Letztendlich gelang es Philomena mit ihren scharfen ZĂ€hnen das Innentaschenfutter von der RĂŒckseite aus (da kam man jetzt ran, weil die störrische Oberbekleidung ihrer Dreilagigkeit beraubt worden war) durchzubeißen – bis dann endlich der SchlĂŒssel wieder ans Tageslicht kam! Nach zwanzig Minuten Jackenhass!

Irgendwie verspĂŒrte ich eine minutenlange Genugtuung, als diese Jacke sichtlich am Ende war – allerdings verebbte dieses TriumpfgefĂŒhl recht bald und dann tat es mir doch um die Jacke Leid
 😱 Sooo viel Garderobe besitze ich schließlich auch nicht (mehr). Zumal ich eigentlich kaum was fĂŒr die ÜbergĂ€nge zwischen Winter und Sommer habe
 Tja – plötzlicher Jackentod.
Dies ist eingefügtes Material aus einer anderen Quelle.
MapMan bin: Protein translocation > chloroplast > thylakoid membrane SRP insertion system > SRP43-SRP54 transit complex
Species: Medicago truncatula
Database: MapMan bin assignment (PLAZA 5.0)
Identifier: 23.1.7.3
Parent terms: is a Protein translocation > chloroplast > thylakoid membrane SRP insertion system
Child terms with annotated genes: Protein translocation > chloroplast > thylakoid membrane SRP insertion system > SRP43-SRP54 transit complex > component cpSRP43 (1); Protein translocation > chloroplast > thylakoid membrane SRP insertion system > SRP43-SRP54 transit complex > component cpSRP54 (1)

Protein translocation > chloroplast > thylakoid membrane SRP insertion system > SRP43-SRP54 transit complex > component cpSRP43 (1):
- Medtr4g075710

Protein translocation > chloroplast > thylakoid membrane SRP insertion system > SRP43-SRP54 transit complex > component cpSRP54 (1):
- Medtr7g104890
Pathway: Protein processing in endoplasmic reticulum - Arenibacter antarcticus
KEGG pathway aanr04141
Organism: Arenibacter antarcticus (Prokaryotes > Bacteria > Bacteroidota > Arenibacter)
Only part of this genome's gene assignments is listed here.
Class: Genetic Information Processing > Folding, sorting and degradation

## Genes
* htpG_2 (KCTC52924_02345): molecular chaperone HtpG [K04079]
* hspA (KCTC52924_02453): HSP20 family protein [K13993]
* ibpB (KCTC52924_03261): HSP20 family protein [K13993]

Kann passieren. 😇

â—ŸPhilomena fand die seidig schimmernde, tiefdunkelrote Bomberjacke ĂŒbrigens recht chic, weil ich darin nicht so sehr nach einem Mantelsnob oder Parkaschrat aussah. Meine Mutter fand sie gerade weil ich darin nicht nach einem Mantelsnob aussah eher proletenhaft doof
 Ihr seht, so weit ist es inzwischen mit meinem durch den Pandemie-RĂŒckzug nochmals verstĂ€rktem „SelbstgewĂ€hlten Exil“ bereits gekommen: Mein Außenwelt-Feedback besteht lediglich aus Philomena und meiner Mutter und das Aufregendste was ĂŒberhaupt noch in meinem Leben geschieht – und von dem ich Euch dann berichten kann – ist eine unbeherrschte Joppen-Destruktion! Mehr toxische Testosteronfreisetzung gibt es in meinem Eremitenleben nicht mehr
 😉

31 Gedanken zu “Das Ende einer Jacke đŸ§„😡

  1. Trotz regelmĂ€ssigem Einkommen verbietet es mir meine Erziehung, Dinge zu zerstören – eigen sowieso nicht, höchstens die von anderen und das ist bisher vielleicht 3x im Leben vorgekommen. Ich raste eher verbal aus.

    Diese Zerstörung wegen klemmenden ReissverschlĂŒssen ist mir allerdings nicht allzu fremd. Solche KleidungsstĂŒcke entsorge ich auch recht schnell, wenn ich keine funktionierende Lösung finde.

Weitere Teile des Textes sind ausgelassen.